Showing posts with label The Human League. Show all posts
Showing posts with label The Human League. Show all posts

Tuesday, 15 May 2012

Introspection

This is another one of the "OMG I miss Dahy and I'm going to write all about it" so if that's not what floats your boat, don't say I didn't warn you.


Before I talk about my friend, first I want to discuss some sleep issues I have been having lately. For over two weeks I was averaging less than two hours a night. These two hours were so fragmented that cycle after cycle I was not entering REM sleep. A mind needs REM to properly sleep. A lack of it can actually cause psychosis. In my case, I nearly had a nervous breakdown. Last Monday I finally took so ill I ended up on the lawn slurring my words and my thoughts were completely fragmented. 


The Human League - "You've Lost That Loving Feeling"




While waiting for my psychiatrist to return my call, a friend recommended I call the man who last changed my meds at rehab. I did and he recognized my problem immediately. He put me on a low dose of the antidepressant impramine which I had been switched off when they put me on the Lexapro. We don't know why it took this long to effect me but the point is that less 48 hours later I had two full nights of uninterrupted sleep.



Ever since the ninth my wife and I have been in an extreme funk. It was also Mother's Day on Sunday here in America, and that is a reminder of my mum.Yes, I still miss her. 

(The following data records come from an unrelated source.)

One subsystem of Model Exported from COBRA Toolbox (LucianaMartins26/DielModels), a genome-scale metabolic model of an organism or community that the file does not name: 10 reactions and 7 genes.
The model file names no subsystems; reactions are grouped by the subsystem or pathway that their identifiers have in BiGG, VMH, KEGG or MetaCyc.

1. LL-2,6-diaminoheptanedioate:2-oxoglutarate aminotransferase
   2_Oxoglutarate + LL_2,6_Diaminoheptanedioate <=> H2O + L_Glutamate + 2,3,4,5_Tetrahydrodipicolinate  (cytosol)
   Genes: 102597847 and 102580299

2. 2,3,4,5-Tetrahydrodipicolinate:NADP+ oxidoreductase
   NADP+ + 2,3,4,5_Tetrahydrodipicolinate <=> H+ + NADPH + L_2,3_Dihydrodipicolinate  (cytosol)

3. L-2-Aminoadipate:2-oxoglutarate aminotransferase
   2_Oxoglutarate + L_2_Aminoadipate <=> L_Glutamate + 2_Oxoadipate  (cytosol)

4. LL-2,6-Diaminoheptanedioate 2-epimerase
   LL_2,6_Diaminoheptanedioate <=> meso_2,6_Diaminoheptanedioate  (cytosol)
   Genes: 102588220

5. meso-2,6-Diaminoheptanedioate carboxy-lyase
   meso_2,6_Diaminoheptanedioate => CO2 + L_Lysine  (cytosol)
   Genes: 102593561

6. L-2-Aminoadipate-6-semialdehyde:NAD(P)+ 6-oxidoreductase
   ATP + L_2_Aminoadipate <=> Diphosphate + L_2_Aminoadipate adenylate  (cytosol)
   Genes: 102598345

7. L-2-Aminoadipate-6-semialdehyde:NAD(P)+ 6-oxidoreductase
   L_2_Aminoadipate adenylate + Holo_Lys2 <=> AMP + alpha_Aminoadipoyl_S_acyl enzyme  (cytosol)
   Genes: 102598345

8. L-2-Aminoadipate-6-semialdehyde:NAD(P)+ 6-oxidoreductase
   H+ + NADPH + alpha_Aminoadipoyl_S_acyl enzyme <=> NADP+ + L_2_Aminoadipate 6_semialdehyde + Holo_Lys2  (cytosol)
   Genes: 102598345

9. L-aspartate-4-semialdehyde hydro-lyase [adding pyruvate and cyclizing; (2S,4S)-4-hydroxy-2,3,4,5-tetrahydrodipicolinate-forming]
   Pyruvate + L_Aspartate 4_semialdehyde => H2O + (2S,4S)_4_Hydroxy_2,3,4,5_tetrahydrodipicolinate  (cytosol)
   Genes: 102581931 and 102582563

10. 2,3,4,5-Tetrahydrodipicolinate:NAD+ oxidoreductase
   NADH + H+ + (2S,4S)_4_Hydroxy_2,3,4,5_tetrahydrodipicolinate => H2O + NAD+ + 2,3,4,5_Tetrahydrodipicolinate  (cytosol)

Genes: 102597847, 102580299, 102588220, 102598345, 102581931, 102582563, 102593561

Subsystem: Lysine biosynthesis
- Glycerol-3-phosphate + CDP-1,2-dihexadecanoylglycerol ⇌ CMP + Phosphatidylglycerophosphate dihexadecanoyl in the cytosol. Phosphatidylglycerol synthase (n-C16:0) (EC 2.7.8.5), encoded by 1598_._293_._peg_._20.
- Glycerol-3-phosphate + CDP-1,2-dioctadec-11-enoylglycerol ⇌ CMP + Phosphatidylglycerophosphate dioctadec-11-enoyl in the cytosol. Phosphatidylglycerol synthase (n-C18:1) (EC 2.7.8.5), encoded by 1598_._293_._peg_._20.
- Glycerol-3-phosphate + CDP-1,2-diisohexadecanoylglycerol ⇌ CMP + Diisohexadecanoylphosphatidylglycerophosphate in the cytosol. isohexadecanoyl-CDPdiacylglycerol:sn-glycerol-3-phosphate 3-phosphatidyltransferase (EC 2.7.8.5), encoded by 1598_._293_._peg_._20.
- Glycerol-3-phosphate + CDP-1,2-dioctadecanoylglycerol ⇌ CMP + Phosphatidylglycerophosphate dioctadecanoyl in the cytosol. Phosphatidylglycerol synthase (n-C18:0) (EC 2.7.8.5), encoded by 1598_._293_._peg_._20.
- Glycerol-3-phosphate + CDP-1,2-ditetradec-7-enoylglycerol ⇌ CMP + Phosphatidylglycerophosphate ditetradec-7-enoyl in the cytosol. Phosphatidylglycerol synthase (n-C14:1) (EC 2.7.8.5), encoded by 1598_._293_._peg_._20.
- Glycerol-3-phosphate + CDP-1,2-ditetradecanoylglycerol ⇌ CMP + Phosphatidylglycerophosphate ditetradecanoyl in the cytosol. Phosphatidylglycerol synthase (n-C14:0) (EC 2.7.8.5), encoded by 1598_._293_._peg_._20.
- Glycerol-3-phosphate + CDP-1,2-diisoheptadecanoylglycerol ⇌ CMP + Diisoheptadecanoylphosphatidylglycerophosphate in the cytosol. isoheptadecanoyl-CDPdiacylglycerol:sn-glycerol-3-phosphate 3-phosphatidyltransferase (EC 2.7.8.5), encoded by 1598_._293_._peg_._20.
- H2O + Diisoheptadecanoylphosphatidylglycerophosphate → Phosphate + H+ + Diisoheptadecanoylphosphatidylglycerol in the cytosol. isoheptadecanoyl-Phosphatidylglycerophosphate phosphohydrolase (EC 3.1.3.27), no gene assigned.
- 2 Diisoheptadecanoylphosphatidylglycerol → Glycerol + Isoheptadecanoylcardiolipin (B. subtilis) in the cytosol. isoheptadecanoyl-cardiolipin synthase, no gene assigned.
- Glycerol-3-phosphate + CDP-1,2-diisotetradecanoylglycerol ⇌ CMP + Diisotetradecanoylphosphatidylglycerophosphate in the cytosol. isotetradecanoyl-CDPdiacylglycerol:sn-glycerol-3-phosphate 3-phosphatidyltransferase (EC 2.7.8.5), encoded by 1598_._293_._peg_._20.
- Glycerol-3-phosphate + CDP-1,2-didodecanoylglycerol ⇌ CMP + Phosphatidylglycerophosphate didodecanoyl in the cytosol. Phosphatidylglycerol synthase (n-C12:0) (EC 2.7.8.5), encoded by 1598_._293_._peg_._20.
- Glycerol-3-phosphate + CDP-1,2-dihexadec-9-enoylglycerol ⇌ CMP + Phosphatidylglycerophosphate dihexadec-9-enoyl in the cytosol. Phosphatidylglycerol synthase (n-C16:1) (EC 2.7.8.5), encoded by 1598_._293_._peg_._20.
- Glycerol-3-phosphate + fa11coa → CoA + 1-isoheptadecanoyl-sn-glycerol 3-phosphate in the cytosol. isoheptadecanoyl-glycerol-3-phosphate O-acyltransferase (EC 2.3.1.15), no gene assigned.
- fa11coa + 1-isoheptadecanoyl-sn-glycerol 3-phosphate → CoA + H+ + 1,2-diisoheptadecanoyl-sn-glycerol 3-phosphate in the cytosol. isoheptadecanoyl-1-acylglycerol-3-phosphate O-acyltransferase (EC 2.3.1.51), no gene assigned.
- ATP + 1,2-Diisoheptadecanoyl-sn-glycerol ⇌ ADP + 1,2-diisoheptadecanoyl-sn-glycerol 3-phosphate in the cytosol. isoheptadecanoyl-Diacylglycerol kinase (EC 2.7.1.107), encoded by 1598_._293_._peg_._2093.
- CTP + 1,2-diisoheptadecanoyl-sn-glycerol 3-phosphate ⇌ PPi + H+ + CDP-1,2-diisoheptadecanoylglycerol in the cytosol. isoheptadecanoyl-phosphatidate cytidylyltransferase (EC 2.7.7.41), encoded by 1598_._293_._peg_._1796.
- L-Serine + CDP-1,2-diisoheptadecanoylglycerol → CMP + 2 H+ + Diisoheptadecanoylphosphatidylserine in the cytosol. isoheptadecanoyl-CDPdiacylglycerol-serine O-phosphatidyltransferase (EC 2.7.8.8), no gene assigned.
- 2 H+ + Diisoheptadecanoylphosphatidylserine → CO2 + Diisoheptadecanoylphosphatidylethanolamine in the cytosol. isoheptadecanoyl-phosphatidylserine decarboxylase (EC 4.1.1.65), no gene assigned.
- 2 H+ + Glycerol-3-phosphate + ocdca → H2O + 2-octadecanoyl-sn-glycerol 3-phosphate in the cytosol. Lysophospholipase L2 (2-acylglycerophosphotidate, n-C18:0) (EC 3.1.1.5), no gene assigned.
- H+ + ocdca + 2-octadecanoyl-sn-glycerol 3-phosphate → H2O + 1,2-dioctadecanoyl-sn-glycerol 3-phosphate in the cytosol. Phospholipase A1 (phosphatidate, n-C18:0) (periplasm) (EC 3.1.1.32), no gene assigned.
- CTP + 1,2-dioctadecanoyl-sn-glycerol 3-phosphate ⇌ PPi + H+ + CDP-1,2-dioctadecanoylglycerol in the cytosol. CDP-diacylglycerol synthetase (n-C18:0) (EC 2.7.7.41), encoded by 1598_._293_._peg_._1796.
## Reaction sequence 14
1. D-Ribulose 1,5-bisphosphate <=> 2-Phosphoglycolate + 3-Phospho-D-glycerate. Reaction R03140. No gene of this genome is placed on this step.
2. 2-Phosphoglycolate <=> Glycolate. 2-Phosphoglycolate + H2O <=> Glycolate + Orthophosphate (R01334, EC 3.1.3.18). Catalysed by phosphoglycolate phosphatase: JQN66_09975.
3. Glycolate + Oxygen <=> Glyoxylate + Hydrogen peroxide (R00475, EC 1.1.3.15). Catalysed by glycolate dehydrogenase FAD-linked subunit: JQN66_02900, JQN66_14835.
4. Hydrogen peroxide <=> Oxygen. 2 Hydrogen peroxide <=> Oxygen + 2 H2O (R00009, EC 1.11.1.6). Catalysed by catalase: JQN66_03495, JQN66_03800.
5. From the product of step 3: Glyoxylate + L-Glutamate <=> 2-Oxoglutarate + Glycine. Glycine + 2-Oxoglutarate <=> Glyoxylate + L-Glutamate (R00372, EC 2.6.1.44, 2.6.1.-). Catalysed by alanine-glyoxylate transaminase / serine-glyoxylate transaminase / serine-pyruvate transaminase: JQN66_05245; 2-aminoadipate transaminase: JQN66_14405.
- Alternative to step 5: Glyoxylate => Glycine. L-Alanine + Glyoxylate <=> Pyruvate + Glycine (R00369, EC 2.6.1.44, 2.6.1.-). Catalysed by alanine-glyoxylate transaminase / serine-glyoxylate transaminase / serine-pyruvate transaminase: JQN66_05245; 2-aminoadipate transaminase: JQN66_14405.
6. Glycine <=> L-Serine. 5,10-Methylenetetrahydrofolate + Glycine + H2O <=> Tetrahydrofolate + L-Serine (R00945, EC 2.1.2.1). Catalysed by glycine hydroxymethyltransferase: JQN66_13415, JQN66_16515.
7. L-Serine + Glyoxylate <=> Hydroxypyruvate + Glycine (R00588, EC 2.6.1.45). Catalysed by alanine-glyoxylate transaminase / serine-glyoxylate transaminase / serine-pyruvate transaminase: JQN66_05245.
8. Hydroxypyruvate <=> D-Glycerate. Reaction R01388 or R01392. No gene of this genome is placed on this step.
9. D-Glycerate <=> 3-Phospho-D-glycerate. Reaction R01514. No gene of this genome is placed on this step.
10. From the product of step 7: Glycine <=> Ammonia. Glycine + Tetrahydrofolate + NAD+ <=> 5,10-Methylenetetrahydrofolate + Ammonia + CO2 + NADH + H+ (R01221, EC 1.4.1.27). Catalysed by glycine cleavage system P protein (glycine dehydrogenase): gcvP (JQN66_13430); dihydrolipoyl dehydrogenase: lpdA (JQN66_10685); glycine cleavage system T protein (aminomethyltransferase): gcvT (JQN66_13425); glycine cleavage system H protein: gcvH (JQN66_13420).

## Reaction sequence 15
1. Chorismate <=> Anthranilate. Chorismate + Ammonia <=> Anthranilate + Pyruvate + H2O (R00985, EC 4.1.3.27). Catalysed by anthranilate synthase component I: JQN66_10235. Alternatively: Chorismate + L-Glutamine <=> Anthranilate + Pyruvate + L-Glutamate (R00986, EC 4.1.3.27). Catalysed by anthranilate synthase component I: JQN66_10235.
2. Anthranilate <=> N-(5-Phospho-D-ribosyl)anthranilate. N-(5-Phospho-D-ribosyl)anthranilate + Diphosphate <=> Anthranilate + 5-Phospho-alpha-D-ribose 1-diphosphate (R01073, EC 2.4.2.18). Catalysed by anthranilate phosphoribosyltransferase: trpD (JQN66_08525).
3. N-(5-Phospho-D-ribosyl)anthranilate <=> 1-(2-Carboxyphenylamino)-1-deoxy-D-ribulose 5-phosphate (R03509, EC 5.3.1.24). Catalysed by phosphoribosylanthranilate isomerase: JQN66_13750; phosphoribosyl isomerase A: priA.
4. 1-(2-Carboxyphenylamino)-1-deoxy-D-ribulose 5-phosphate <=> Indoleglycerol phosphate. 1-(2-Carboxyphenylamino)-1-deoxy-D-ribulose 5-phosphate <=> Indoleglycerol phosphate + CO2 + H2O (R03508, EC 4.1.1.48). Catalysed by indole-3-glycerol phosphate synthase: trpC (JQN66_10220).
5. Indoleglycerol phosphate <=> L-Tryptophan. L-Serine + Indoleglycerol phosphate <=> L-Tryptophan + D-Glyceraldehyde 3-phosphate + H2O (R02722, EC 4.2.1.20). Catalysed by tryptophan synthase alpha chain: JQN66_10210; tryptophan synthase beta chain: trpB (JQN66_10215).

## Reaction sequence 16
1. Acetyl-CoA + Oxaloacetate <=> Citrate. Citrate + CoA <=> Acetyl-CoA + H2O + Oxaloacetate (R00351, EC 2.3.3.1, 2.3.3.5). Catalysed by citrate synthase: JQN66_11375; 2-methylcitrate synthase: JQN66_05985.
2. Citrate <=> cis-Aconitate. Citrate <=> cis-Aconitate + H2O (R01325, EC 4.2.1.3). Catalysed by aconitate hydratase A / 2-methylisocitrate dehydratase: acnA (JQN66_10540).
3. cis-Aconitate <=> Isocitrate. Isocitrate <=> cis-Aconitate + H2O (R01900, EC 4.2.1.3). Catalysed by aconitate hydratase A / 2-methylisocitrate dehydratase: acnA.
4. Isocitrate <=> Glyoxylate. Isocitrate <=> Succinate + Glyoxylate (R00479, EC 4.1.3.1). Catalysed by isocitrate/methylisocitrate lyase: aceA (JQN66_01725).
5. Acetyl-CoA + Glyoxylate <=> (S)-Malate. (S)-Malate + CoA <=> Acetyl-CoA + H2O + Glyoxylate (R00472, EC 2.3.3.9). Catalysed by malate synthase: JQN66_01720, aceB (JQN66_17010).
6. (S)-Malate <=> Oxaloacetate. Reaction R00342. No gene of this genome is placed on this step.

## Reaction sequence 17
1. Ammonia <=> L-Glutamine. ATP + L-Glutamate + Ammonia <=> ADP + Orthophosphate + L-Glutamine (R00253, EC 6.3.1.2). Catalysed by glutamine synthetase: glnA (JQN66_10725), glnA (JQN66_10750).
2. L-Glutamine <=> Carbamoyl phosphate. 2 ATP + L-Glutamine + HCO3- + H2O <=> 2 ADP + Orthophosphate + L-Glutamate + Carbamoyl phosphate (R00575, EC 6.3.5.5). Catalysed by carbamoyl-phosphate synthase large subunit: carB (JQN66_08790); carbamoyl-phosphate synthase small subunit: carA (JQN66_08795).
3. Carbamoyl phosphate <=> L-Citrulline. Carbamoyl phosphate + L-Ornithine <=> Orthophosphate + L-Citrulline (R01398, EC 2.1.3.3). Catalysed by ornithine carbamoyltransferase: argF (JQN66_05865).
4. L-Citrulline <=> N-(L-Arginino)succinate. ATP + L-Citrulline + L-Aspartate <=> AMP + Diphosphate + N-(L-Arginino)succinate (R01954, EC 6.3.4.5). Catalysed by argininosuccinate synthase: argG (JQN66_10465).
5. N-(L-Arginino)succinate <=> L-Arginine. N-(L-Arginino)succinate <=> Fumarate + L-Arginine (R01086, EC 4.3.2.1). Catalysed by argininosuccinate lyase: argH (JQN66_05880).
6. L-Arginine <=> CO2 + Ammonia. Reaction R13308. No gene of this genome is placed on this step.

## Reaction sequence 18
1. L-Valine <=> 3-Methyl-2-oxobutanoic acid. Reaction R01214 (JQN66_07370), as in step 5 of reaction sequence 1.
2. 3-Methyl-2-oxobutanoic acid <=> 2-Dehydropantoate. 5,10-Methylenetetrahydrofolate + 3-Methyl-2-oxobutanoic acid + H2O <=> Tetrahydrofolate + 2-Dehydropantoate (R01226, EC 2.1.2.11). Catalysed by 3-methyl-2-oxobutanoate hydroxymethyltransferase: panB (JQN66_10755).
3. 2-Dehydropantoate <=> (R)-Pantoate. Reaction R02472. No gene of this genome is placed on this step.
4. New starting compound: L-Aspartate <=> beta-Alanine. L-Aspartate <=> beta-Alanine + CO2 (R00489, EC 4.1.1.11). Catalysed by aspartate 1-decarboxylase: JQN66_13990.
5. (R)-Pantoate + beta-Alanine <=> Pantothenate. ATP + (R)-Pantoate + beta-Alanine <=> AMP + Diphosphate + Pantothenate (R02473, EC 6.3.2.1). Catalysed by pantoate--beta-alanine ligase: JQN66_00475.

## Reaction sequence 19
1. Chorismate <=> Prephenate (R01715, EC 5.4.99.5). Catalysed by chorismate mutase: JQN66_10980.
2. Prephenate <=> Phenylpyruvate. Prephenate <=> Phenylpyruvate + H2O + CO2 (R01373, EC 4.2.1.51). Catalysed by prephenate dehydratase: pheA (JQN66_00360).
3. Phenylpyruvate <=> L-Phenylalanine. L-Phenylalanine + 2-Oxoglutarate <=> Phenylpyruvate + L-Glutamate (R00694, EC 2.6.1.1, 2.6.1.9). Catalysed by aspartate aminotransferase: JQN66_12150; histidinol-phosphate aminotransferase: JQN66_05725, hisC, JQN66_14710.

The Stone Poneys feat. Linda Ronstadt - "Different Drum"




On the positive side, this was my wife's first Mother's Day since she became pregnant on the 5th of January as well as now being a mother to DJ and Sasha.  

This is probably my favourite women's empowerment song. When my wife had gone back to college I would play this every morning on the drive to her classes. Sunday I put my cellphone with this song playing  on the tray DJ and Sasha used to serve her breakfast in bed. She damn nearly cried.


Peter Gabriel & Youssou N'Dour -"Shaking the Tree"




When I turned into this type of introspective and melancholy mood I began to ponder about the possibility of an afterlife. The more I've thought about it lately, the more I find my mind opening to idea there might be something out there I'm not ready to accept. 


Soulsavers-"Presence of God"




Now with Dahy gone, I do hope one day to be reunited with two important people in my life. To see him and my mum both healthy and no longer having to fight their respective illnesses and demons, well that idea brings peace to my heart. I mean dammit no one should ever have to suffer like they did. Would it be the end of the world if they could actually experience what "should have been" instead of their life just ending when they died. Is that too much to ask for?





Joni Mitchell - "Circle Game"



Especially with the loss of Dahy I've begun to wonder about my lack in a belief in a god, much less all the anger I feel toward things like Huntington's Disease. Have I actually been blaming someone who may not even be responsible. Who ever said that a god is to blame for all the evil this world? 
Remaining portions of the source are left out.